Nein, Angst vor einer Herde wilder Bisons kennt ein Cowboy nicht», sagt Bob Lantis. «Auch wenn man die Tiere natürlich nie unterschätzen darf. Die Bullen können ganz schön angriffslustig sein.» Bereits zum 45. Mal nimmt der 81-Jährige am traditionellen Buffalo Roundup teil. Im Custer State Park in South Dakota treiben Dutzende Reiter jedes Jahr etwa 1300 halbwild lebende Bisons auf eine eingezäunte Weide zusammen. Die Jungtiere werden geimpft und gebrandmarkt. Mehr als 200 der Wildrinder werden danach zum Verkauf aussortiert. «Es ist wie eine Zeitreise in den Wilden Westen», sagt der Cowboy-Veteran, «Meine Familie würde eher Weihnachten, Thanksgiving und Ostern absagen, als den Roundup zu verpassen.»

Die Bisons lassen sich dieses Mal im Custer State Park ohne Zwischenfälle zusammentreiben. Mehrere Tausend Touristen jubeln den Reitern vom gegenüberliegenden Hügel zu, als sie endlich das Gatter hinter den Tieren schliessen. Bob Lantis winkt strahlend den Roundup-Besuchern zu.
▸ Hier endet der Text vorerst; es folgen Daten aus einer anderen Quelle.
Source: Rummagene, which extracts columns of genes from supplementary tables. Genes are given as human symbols even where the study used another organism, and not in the table's order.

Genes (8): ATP5PF, F10, F2, F3, F5, F7, F8, F9
Column: Supplementary_File_1.docx-0-Function; Supplementary_File_1.docx-1-Function; Supplementary_File_1.docx-3-Function; Supplementary_File_1.docx-4-Function

Genes (10): ATP5PF, F10, F11, F12, F2, F3, F5, F7, F8, F9
Column: Supplementary_File_1.docx-2-Function

Paper: PMC13755313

Meterhohe Berge von Bisonschädeln
Dass der amerikanische Bison einmal zur gefeierten Touristenattraktion werden würde, war noch vor wenigen Jahrzehnten kaum vorstellbar. Mitte des 19. Jahrhunderts begannen weisse Siedler, die Präriegiganten zu Hunderttausenden abzuschlachten. Bisonjäger wie der Westernheld William Cody alias Buffalo Bill brüsteten sich damit, Tausende Tiere innerhalb weniger Monate getötet zu haben. Schwarz-Weiss-Aufnahmen aus den 1870-ern zeigen meterhohe Berge von Bisonschädeln, neben denen stolze Siedler posieren. Die geköpften, felllosen Kadaver verfaulten in der Präriesonne. Um 1900 hatten von schätzungsweise mehr als 30 Millionen Bisons, die vor der Ankunft der Europäer durch Nordamerika zogen, nur wenige Hundert überlebt.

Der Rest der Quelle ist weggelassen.